Customer Experience Management (CXM), Information Management, Social Business
 
 
 

Top Five Data Trends for 2005

Its that time again — shopping mayhem, possibly some snow, and wise geeks bearing delusions of Delphi.

Today we have the oracles of Mediasurface UK weighing-in. In the fore are Compliance, Vertical Markets, Hosted Solutions, CRM/CM Integration, and Unhappy Web Surfers.

1. Compliance Crisis
New Legislations such as Sarbanes-Oxley, UK Companies Bill, Basle II and IFRS will certainly be giving CIOs a headache in 2005 and are already proving to be a driving force in software vendor’s strategies for the coming year.

Legislative requirements are pushing the volume of data organisations need to manage and we are already beginning to hear some ‘end of the world’ storage crisis hype. While the increased amount of information will have major implications for the storage market, we are already seeing significant impact on all areas of IT, including Content Management. “Complying with the latest government requirements is a problem IT departments should solve with catch-all – not legislation specific – solutions,” says Clive Longbottom from analyst firm Quocira.

Lawrence Flynn, CEO of Mediasurface says: “We see Content Management solutions becoming a key driver as a foundation layer solution to build, retrieve and store this now vital information, due to its very nature and the ease in which it can manage unstructured data.”


2. Creating verticalised markets
With the advent of an age of increasing industry regulations we will see an increased need for tailored solutions to meet each industry’s different demands. Vendors will increasingly need to support businesses by providing an industry tailored wrapping around their core products. IT purchasing is no longer about technology – is about benefits – adding real value in the business to the people who need it. Vendors can’t now just whack out the same product to everyone, across all verticals, they have to be providing a genuine solution for the specific needs of an organisation. It is about ‘solution’ not ‘product’.

People don’t buy products – they buy the benefit the product brings. For example, when you buy a light bulb, you’re actually buying the ability to have light, not a lump of glass and metal. This is also true of Content Management (CM); Mediasurface’s customers are not buying software, but the benefits it brings them such as compliance, competitive advantage and so on.

Nick Bolton, Product Marketing Director, says: “Mediasurface pioneered verticalisation in Content Management and now other providers are beginning to follow us down the vertical route. When I came to the industry it had always been horizontally focussed – the generic name for the market itself suggests this. But what was immediately apparent was that our clients were spread across a wide range of industries all using our product for differing business purposes. - World Wrestling Entertainment to entertain, the Environment Agency to inform homeowners and Prudential to empower its staff.
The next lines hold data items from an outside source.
One subsystem of 2714355.3 (emmamglass/ProbioticsAndWomensHealth), a genome-scale metabolic model of Vescimonas coprocola: 6 reactions and 5 genes.
The model file names no subsystems; reactions are grouped by the subsystem or pathway that their identifiers have in BiGG, VMH, KEGG or MetaCyc.

reaction | equation | compartment | EC | gene rule | PMID
Indole Acetamide Hydrolase | Indole-3-acetamide + H2O -> Indoleacetate + NH3 | cytosol | 3.5.1.4 | vei:Veis_0353 or lagg:B0E33_10030 | -
Arylformamidase | N-Formylkynurenine + H2O <-> L-Kynurenine + Formate + H+ | cytosol | 3.5.1.9 | gfe:Gferi_13145 | -
Aryl-formylamine amidohydrolase | 5-Hydroxy-N-formylkynurenine + H2O <-> 5-Hydroxykynurenine + Formate + H+ | cytosol | 3.5.1.9 | gfe:Gferi_13145 | -
N-Formylanthranilate amidohydrolase | Formylanthranilate + H2O <-> Formate + H+ + Anthranilate | cytosol | 3.5.1.9 | gfe:Gferi_13145 | -
2-Aminomuconate Aminohydrolase | o-Aminomuconate + H2O -> 4-Oxalocrotonate + NH3 | cytosol | 3.5.99.5 | sufl:FIL70_14010 | -
Acetyl-CoA:aralkylamine N-acetyltransferase | Serotonin + Acetyl-CoA -> N-Acetylserotonin + CoA + H+ | cytosol | 2.3.1.87 | vbc:C5Q97_12290 | -

Genes: vei:Veis_0353, lagg:B0E33_10030, gfe:Gferi_13145, sufl:FIL70_14010, vbc:C5Q97_12290

Subsystem: Tryptophan metabolism
Rathayibacter_sp__Leaf296_SEED_model (roschlec/phdproject): Porphyrin and chlorophyll metabolism
Organism: Rathayibacter sp. Leaf296
25 reactions and 20 genes.
The model file names no subsystems; reactions are grouped by the subsystem or pathway that their identifiers have in BiGG, VMH, KEGG or MetaCyc.

reaction | equation | compartment | EC | gene rule | PMID
Uroporphyrinogen I carboxy-lyase | 4 H+ + UroporphyrinogenI ⇌ 4 CO2 + CoproporphyrinogenI | cytosol_0 | 4.1.1.37 | fig|1736327.6.peg.391 | -
5 aminolevulinate hydro lyase adding 5 aminolevulinate and cyclizing porphobilinogen forming | 2 5-Aminolevulinate → 2 H2O + H+ + Porphobilinogen | cytosol_0 | 4.2.1.24 | fig|1736327.6.peg.400 | -
porphobilinogen 4 2 carboxyethyl 3 carboxymethylpyrrol 2 ylmethyltransferase hydrolysing | H2O + 4 Porphobilinogen → 4 NH3 + Hydroxymethylbilane | cytosol_0 | 2.5.1.61, 4.3.1.8 | fig|1736327.6.peg.398 | -
Hydroxymethylbilane hydro-lyase(cyclizing) | Hydroxymethylbilane ⇌ H2O + UroporphyrinogenIII | cytosol_0 | 4.2.1.75 | fig|1736327.6.peg.399 or fig|1736327.6.peg.251 | -
Uroporphyrinogen-III carboxy-lyase | 4 H+ + UroporphyrinogenIII ⇌ 4 CO2 + CoproporphyrinogenIII | cytosol_0 | 4.1.1.37 | fig|1736327.6.peg.391 | -
Coproporphyrinogen:oxygen oxidoreductase(decarboxylating) | O2 + 2 H+ + CoproporphyrinogenIII ⇌ 2 H2O + 2 CO2 + ProtoporphyrinogenIX | cytosol_0 | 1.3.3.3 | fig|1736327.6.peg.1397 | -
Protoporphyrinogen-IX:oxygen oxidoreductase | 3 O2 + 2 ProtoporphyrinogenIX ⇌ 6 H2O + 2 Protoporphyrin | cytosol_0 | 1.3.3.4 | fig|1736327.6.peg.393 or fig|1736327.6.peg.392 | -
protoheme ferro lyase protoporphyrin forming | Protoporphyrin + Fe2+ ⇌ Heme + 2 H+ | cytosol_0 | 4.99.1.1 | fig|1736327.6.peg.397 | -
protoheme IX farnesyltransferase | H2O + Heme + Farnesyldiphosphate ⇌ PPi + H+ + hemeO | cytosol_0 | 2.5.1.- | fig|1736327.6.peg.1763 | -
(S)-4-Amino-5-oxopentanoate 4,5-aminomutase | 5-Aminolevulinate ⇌ L-Glutamate1-semialdehyde | cytosol_0 | 5.4.3.8 | fig|1736327.6.peg.401 | -
L glutamate semialdehyde NADP plus oxidoreductaseL glutamyl tRNAGlu forming | NADPH + H+ + L-Glutamyl-tRNA-Glu ⇌ NADP + L-Glutamate1-semialdehyde + tRNA-Glu | cytosol_0 | 1.2.1.70 | fig|1736327.6.peg.390 | -
L-Glutamate:tRNA(Glu) ligase (AMP-forming) | ATP + L-Glutamate + tRNA-Glu → PPi + AMP + H+ + L-Glutamyl-tRNA-Glu | cytosol_0 | 6.1.1.17, 6.1.1.24 | fig|1736327.6.peg.2792 | -
precorrin-8X methylmutase | 2 H+ + Cobalt-precorrin 8 ⇌ Cobyrinate | cytosol_0 | 5.4.1.2, 5.4.99.60 | fig|1736327.6.peg.592 | -
cobalt precorrin 5A acylhydrolase | H2O + Cobalt-precorrin 5 ⇌ Acetaldehyde + Cobalt-precorrin 5B | cytosol_0 | 3.7.1.12 | fig|1736327.6.peg.2835 | -
S-Adenosyl-L-methionine:uroporphyrin-III C-methyltransferase | 2 H+ + Siroheme ⇌ Sirohydrochlorin + Fe2+ | cytosol_0 | 4.99.1.4 | fig|1736327.6.peg.3276 or fig|1736327.6.peg.3273 | -
Fe(II):oxygen oxidoreductase | O2 + 4 H+ + 4 Fe2+ ⇌ 2 H2O + 4 fe3 | cytosol_0 | 1.16.3.1 | fig|1736327.6.peg.1596 or fig|1736327.6.peg.2388 | -
Precorrin 8X 11,12-methylmutase | 3 H+ + Precorrin 8 ⇌ Hydrogenobyrinate | cytosol_0 | 5.4.1.2, 5.4.99.61 | fig|1736327.6.peg.592 | -
S-Adenosyl-L-methionine:uroporphyrin-III C-methyltransferase | Precorrin 2 + NAD → Sirohydrochlorin + NADH + 2 H+ | cytosol_0 | 1.3.1.76 | unknown gene | -
Nicotinate nucleotide dimethylbenzimidazole phospho D ribosyltransferase | Dimethylbenzimidazole + Nicotinate ribonucleotide → H+ + alpha-Ribazole 5'-phosphate + Niacin | cytosol_0 | 2.4.2.21 | unknown gene | -
alpha-ribazole 5-phosphate phosphatase | H2O + alpha-Ribazole 5'-phosphate → alpha-Ribazole + Phosphate | cytosol_0 | 3.1.3.73 | unknown gene | -
Adenosylcobalamin 5'-phosphate synthase | alpha-Ribazole + Adenosylcobinamide-GDP → GMP + Calomide + H+ | cytosol_0 | 2.7.8.26 | unknown gene | -
ATP:cobinamide Cobeta-adenosyltransferase | H+ + Cobinamide + ATP → Triphosphate + Adenosyl cobinamide | cytosol_0 | 2.5.1.17 | unknown gene | -
Adenosyl cobinamide kinase | ATP + Adenosyl cobinamide ⇌ ADP + H+ + Adenosyl cobinamide phosphate | cytosol_0 | 2.7.1.156 | fig|1736327.6.peg.2722 | -
rxn04413 | GTP + Adenosyl cobinamide ⇌ GDP + H+ + Adenosyl cobinamide phosphate | cytosol_0 | 2.7.1.156 | fig|1736327.6.peg.2722 | -
Adenosyl cobinamide phosphate guanyltransferase | Adenosyl cobinamide phosphate + GTP → PPi + Adenosylcobinamide-GDP + H+ | cytosol_0 | 2.7.7.62 | unknown gene | -
Bostr.7867s1047 targets
Boechera stricta, PlantRegMap

Method: promoter motif matches that lie in conserved elements or pass the FunTFBS conservation filter

Targets with a functional binding site (FunTFBS) (9):
Bostr.14419s0032, Bostr.15697s0250, Bostr.15697s0251, Bostr.20129s0118, Bostr.3148s0176, Bostr.3288s0175, Bostr.7128s0005, Bostr.7867s0236, Bostr.7867s1186

Targets with a motif in a conserved element (135):
Bostr.5325s0073, Bostr.12659s0334, Bostr.19424s1139, Bostr.26833s0338, Bostr.23794s0739, Bostr.2570s0320, Bostr.3877s0010, Bostr.26675s0427, Bostr.23997s0009, Bostr.13129s0230, Bostr.3148s0062, Bostr.29827s0034, Bostr.13158s0003, Bostr.26675s0431, Bostr.18351s0153, Bostr.10089s0029, Bostr.23794s0071, Bostr.15774s0065, Bostr.2618s0041, Bostr.15697s0363, Bostr.27895s0095, Bostr.10273s0084, Bostr.16335s0081, Bostr.25219s0173, Bostr.7128s0612,
Bostr.13175s0051, Bostr.6864s0230, Bostr.25463s0262, Bostr.7128s0639, Bostr.19424s0912, Bostr.7867s1635, Bostr.25993s0514, Bostr.23794s0145, Bostr.18351s0162, Bostr.19427s0023, Bostr.15697s0035, Bostr.26675s0416, Bostr.26833s0058, Bostr.7867s0580, Bostr.23997s0008, Bostr.22685s0005, Bostr.2128s0145, Bostr.10273s0345, Bostr.23794s0372, Bostr.15860s0001, Bostr.1040s0036, Bostr.24513s0186, Bostr.5022s0146, Bostr.3640s0110, Bostr.26833s0796,
Bostr.26833s0714, Bostr.13553s0008, Bostr.26833s0059, Bostr.28625s0108, Bostr.0556s0731, Bostr.1460s0141, Bostr.7867s0083, Bostr.26527s0180, Bostr.15774s0228, Bostr.13129s0431, Bostr.30275s0240, Bostr.2021s0010, Bostr.26833s0119, Bostr.2902s0220, Bostr.20505s0040, Bostr.26527s0003, Bostr.10689s0133, Bostr.2570s0321, Bostr.0124s0174, Bostr.15774s0066, Bostr.19424s0120, Bostr.10089s0025, Bostr.10273s0455, Bostr.13175s0037, Bostr.2902s0138,
Bostr.2199s0018, Bostr.28625s0063, Bostr.7128s0611, Bostr.20055s0061, Bostr.25993s0509, Bostr.27991s0153, Bostr.13129s0055, Bostr.16335s0062, Bostr.15774s0095, Bostr.13175s0027, Bostr.6251s0166, Bostr.14547s0004, Bostr.30275s0186, Bostr.26326s0094, Bostr.2021s0009, Bostr.15697s0165, Bostr.10273s0047, Bostr.26527s0004, Bostr.6192s0002, Bostr.0568s0517, Bostr.23794s0146, Bostr.13208s0003, Bostr.7867s0290, Bostr.20129s0483, Bostr.23794s0226,
Bostr.2570s0206, Bostr.13553s0003, Bostr.2570s0167, Bostr.3359s0155, Bostr.1460s0196, Bostr.28625s0107, Bostr.10273s0092, Bostr.30275s0174, Bostr.25993s0357, Bostr.7200s0024, Bostr.1460s0172, Bostr.2618s0047, Bostr.22252s0348, Bostr.29827s0087, Bostr.22252s0265, Bostr.6251s0038, Bostr.23794s0058, Bostr.23794s0562, Bostr.0556s0067, Bostr.2902s0214, Bostr.26833s0401, Bostr.0556s0792, Bostr.29246s0019, Bostr.15697s0164, Bostr.13129s0212,
Bostr.7867s1585, Bostr.25993s0438, Bostr.26833s0043, Bostr.26675s0415, Bostr.10040s0289, Bostr.2570s0184, Bostr.0568s0370, Bostr.26527s0181, Bostr.26959s0186, Bostr.7867s0084
# Penoscrotal Transposition

Organism: Mus musculus
Source: Rat Genome Database disease ontology annotations
Evidence codes: ISO sequence orthology

Genes annotated directly (1):
- Mid1 (midline 1): ISO from ClinVar PMID:25741868

Identifier: DOID:9007764
Synonyms: Congenital transposition of the penis; Prepenile scrotum
Parent terms: is a urethral disease; is a Multiple Abnormalities
Trichloroethene => S-(1,2-Dichlorovinyl)glutathione. Trichloroethene + Glutathione <=> S-(1,2-Dichlorovinyl)glutathione + Hydrochloric acid (R07100, EC 2.5.1.18). Catalysed by glutathione S-transferase: 122429584, 122429585, 122429518, 122429517, 122429516, 122438812, MGST1, MGST2, 122419924, 122419940, 122420542, MGST3, GSTM3, 122436577, 122436575, 122436574, 122436573, 122436576, GSTO2, 122446364, 122446015; prostaglandin-H2 D-isomerase / glutathione transferase: HPGDS; glutathione S-transferase kappa 1: GSTK1; glutathione S-transferase P: 122431348, 122431193.
1,2-Dibromoethane => 2-Bromoacetaldehyde. 1,2-Dibromoethane + NADPH + Oxygen + H+ <=> 2-Bromoacetaldehyde + NADP+ + H2O + Hydrobromic acid (R07112, EC 1.14.14.-). Catalysed by cytochrome P450 family 2 subfamily E1: 122446540.
2-Bromoacetaldehyde => S-(Formylmethyl)glutathione. 2-Bromoacetaldehyde + Glutathione <=> S-(Formylmethyl)glutathione + Hydrobromic acid (R07116, EC 2.5.1.18). Catalysed by glutathione S-transferase: 122429584, 122429585, 122429518, 122429517, 122429516, 122438812, MGST1, MGST2, 122419924, 122419940, 122420542, MGST3, GSTM3, 122436577, 122436575, 122436574, 122436573, 122436576, GSTO2, 122446364, 122446015; prostaglandin-H2 D-isomerase / glutathione transferase: HPGDS; glutathione S-transferase kappa 1: GSTK1; glutathione S-transferase P: 122431348, 122431193.
1,2-Dibromoethane => Glutathione episulfonium ion. 1,2-Dibromoethane + Glutathione + H+ <=> Glutathione episulfonium ion + 2 Hydrobromic acid (R07113, EC 2.5.1.18). Catalysed by glutathione S-transferase: 122429584, 122429585, 122429518, 122429517, 122429516, 122438812, MGST1, MGST2, 122419924, 122419940, 122420542, MGST3, GSTM3, 122436577, 122436575, 122436574, 122436573, 122436576, GSTO2, 122446364, 122446015; prostaglandin-H2 D-isomerase / glutathione transferase: HPGDS; glutathione S-transferase kappa 1: GSTK1; glutathione S-transferase P: 122431348, 122431193.
Aflatoxin B1 => Aflatoxin M1. Aflatoxin B1 + Oxygen + NADPH + H+ <=> Aflatoxin M1 + H2O + NADP+ (R09405, EC 1.14.14.1). Catalysed by cytochrome P450 family 1 subfamily A2: 122419767.
Aflatoxin B1 => Aflatoxin B1-endo-8,9-epoxide. Aflatoxin B1 + Oxygen + NADPH + H+ <=> Aflatoxin B1-endo-8,9-epoxide + H2O + NADP+ (R09407, EC 1.14.14.1). Catalysed by cytochrome P450 family 1 subfamily A2: 122419767.
Aflatoxin B1 => Aflatoxin B1-exo-8,9-epoxide. Aflatoxin B1 + Oxygen + NADPH + H+ <=> Aflatoxin B1-exo-8,9-epoxide + H2O + NADP+ (R09408, EC 1.14.14.1). Catalysed by cytochrome P450 family 1 subfamily A2: 122419767.
Aflatoxin B1-exo-8,9-epoxide => Aflatoxin B1exo-8,9-epoxide-GSH. Aflatoxin B1-exo-8,9-epoxide + Glutathione <=> Aflatoxin B1exo-8,9-epoxide-GSH (R09409, EC 2.5.1.18). Catalysed by glutathione S-transferase: 122429584, 122429585, 122429518, 122429517, 122429516, 122438812, MGST1, MGST2, 122419924, 122419940, 122420542, MGST3, GSTM3, 122436577, 122436575, 122436574, 122436573, 122436576, GSTO2, 122446364, 122446015; prostaglandin-H2 D-isomerase / glutathione transferase: HPGDS; glutathione S-transferase kappa 1: GSTK1; glutathione S-transferase P: 122431348, 122431193.
Organism: Mycobacterium marinum M. Proteins placed by automatic annotation (unreviewed entries).

Member: aldose 1-epimerase (EC 5.1.3.3). Genes: MMAR_2557 (B2HRX3)
  alpha-D-glucose = beta-D-glucose [RHEA:10264]

Pathway: hexose metabolism (carbohydrate metabolism) in Mycobacterium marinum M.
Hexose metabolism in [Collinsella] massiliensis

Class: Carbohydrate metabolism. Proteins placed by automatic annotation (unreviewed entries).

Member: aldose 1-epimerase (EC 5.1.3.3). Genes: B5G02_00510 (A0A1Y3Y6C2)
  alpha-D-glucose = beta-D-glucose [RHEA:10264]
Hexose metabolism in Listeria fleischmannii 1991

Class: Carbohydrate metabolism. Proteins placed by automatic annotation (unreviewed entries).

Member: aldose 1-epimerase (EC 5.1.3.3). Genes: X560_1598 (A0A0J8GB67)
  alpha-D-glucose = beta-D-glucose [RHEA:10264]
Organism: Chlamydomonas reinhardtii
Source: MapMan bin assignment (PLAZA 5.0)

Genes assigned to this bin (1):
- CHLRE_14g624201v5 (uncharacterized protein)

MapMan bin: Redox homeostasis > thiol-based redox regulation > thioredoxin activities > plastidial thioredoxin (CDSP32)
Identifier: 10.4.3.10
Parent terms: is a Redox homeostasis > thiol-based redox regulation > thioredoxin activities
# Riboflavin metabolism - Cellulophaga lytica HI1
KEGG pathway clh00740
Organism: Cellulophaga lytica HI1 (Prokaryotes > Bacteria > Bacteroidota > Cellulophaga)
Class: Metabolism > Metabolism of cofactors and vitamins

Riboflavin biosynthesis, plants and bacteria, GTP => riboflavin/FMN/FAD (module M00125, partly present):
(1) GTP => 2,5-Diamino-6-(5-phospho-D-ribosylamino)pyrimidin-4(3H)-one. GTP + 4 H2O <=> Formate + 2,5-Diamino-6-(5-phospho-D-ribosylamino)pyrimidin-4(3H)-one + 2 Orthophosphate (R00425, EC 3.5.4.25). Catalysed by 3,4-dihydroxy 2-butanone 4-phosphate synthase / GTP cyclohydrolase II: IX49_15315.
(2) 2,5-Diamino-6-(5-phospho-D-ribosylamino)pyrimidin-4(3H)-one => 5-Amino-6-(5'-phosphoribosylamino)uracil. 2,5-Diamino-6-(5-phospho-D-ribosylamino)pyrimidin-4(3H)-one + H2O <=> 5-Amino-6-(5'-phosphoribosylamino)uracil + Ammonia (R03459, EC 3.5.4.26). Catalysed by diaminohydroxyphosphoribosylaminopyrimidine deaminase / 5-amino-6-(5-phosphoribosylamino)uracil reductase: IX49_16685.
(3) 5-Amino-6-(5'-phosphoribosylamino)uracil => 5-Amino-6-(5'-phospho-D-ribitylamino)uracil. 5-Amino-6-(5'-phospho-D-ribitylamino)uracil + NADP+ <=> 5-Amino-6-(5'-phosphoribosylamino)uracil + NADPH + H+ (R03458, EC 1.1.1.193). Catalysed by diaminohydroxyphosphoribosylaminopyrimidine deaminase / 5-amino-6-(5-phosphoribosylamino)uracil reductase: IX49_16685.
(4) 5-Amino-6-(5'-phospho-D-ribitylamino)uracil => 5-Amino-6-(1-D-ribitylamino)uracil. Reaction R07280. No gene of this genome is placed on this step.
(5) New starting compound: D-Ribulose 5-phosphate => L-3,4-Dihydroxybutan-2-one 4-phosphate. D-Ribulose 5-phosphate <=> L-3,4-Dihydroxybutan-2-one 4-phosphate + Formate (R07281, EC 4.1.99.12). Catalysed by 3,4-dihydroxy 2-butanone 4-phosphate synthase / GTP cyclohydrolase II: IX49_15315.
(6) 5-Amino-6-(1-D-ribitylamino)uracil + L-3,4-Dihydroxybutan-2-one 4-phosphate => 6,7-Dimethyl-8-(D-ribityl)lumazine. 5-Amino-6-(1-D-ribitylamino)uracil + L-3,4-Dihydroxybutan-2-one 4-phosphate <=> 6,7-Dimethyl-8-(D-ribityl)lumazine + 2 H2O + Orthophosphate (R04457, EC 2.5.1.78). Catalysed by 6,7-dimethyl-8-ribityllumazine synthase: IX49_00965.
(7) 6,7-Dimethyl-8-(D-ribityl)lumazine => Riboflavin. 2 6,7-Dimethyl-8-(D-ribityl)lumazine <=> Riboflavin + 5-Amino-6-(1-D-ribitylamino)uracil (R00066, EC 2.5.1.9). Catalysed by riboflavin synthase: IX49_06255.
(8) Riboflavin => FMN. ATP + Riboflavin <=> ADP + FMN (R00549, EC 2.7.1.26). Catalysed by riboflavin kinase / FMN adenylyltransferase: IX49_08710.
(9) FMN => FAD. ATP + FMN <=> Diphosphate + FAD (R00161, EC 2.7.7.2). Catalysed by riboflavin kinase / FMN adenylyltransferase: IX49_08710.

I undertook a programme of verticalisation and building ‘whole products’ and now two years on, the business benefit is clear - our customers are happier, we are selling more and our tailored vertical solutions are always the big differentiator in new business wins. We will continue to lead this charge to verticalisation.”


3. Mainstream appeal through hosted solutions
In the year to come we see high-end vendors beginning to explore new routes to market; as the high-end enterprise market begins to become saturated, vendors will undoubtedly have to deploy a mid-market strategy.

Increasing commoditisation of technology has always, in the past, opened up doors for smaller businesses. With software it is not about how you make it, it is about how you charge for it and about inventing new ways of selling the product. Microsoft changed its licensing structure a few years ago – it had to do it, as the market had reached a point of saturation. There is currently a trend for outsourcing, reducing the costs and overheads of running and managing your infrastructure. Content Management is a technology that can offer the mid-market tremendous advantages and benefits but it has always been perceived as an expensive technology route. Mediasurface is planning a pilot project into more mass-market hosted technology solutions in the New Year.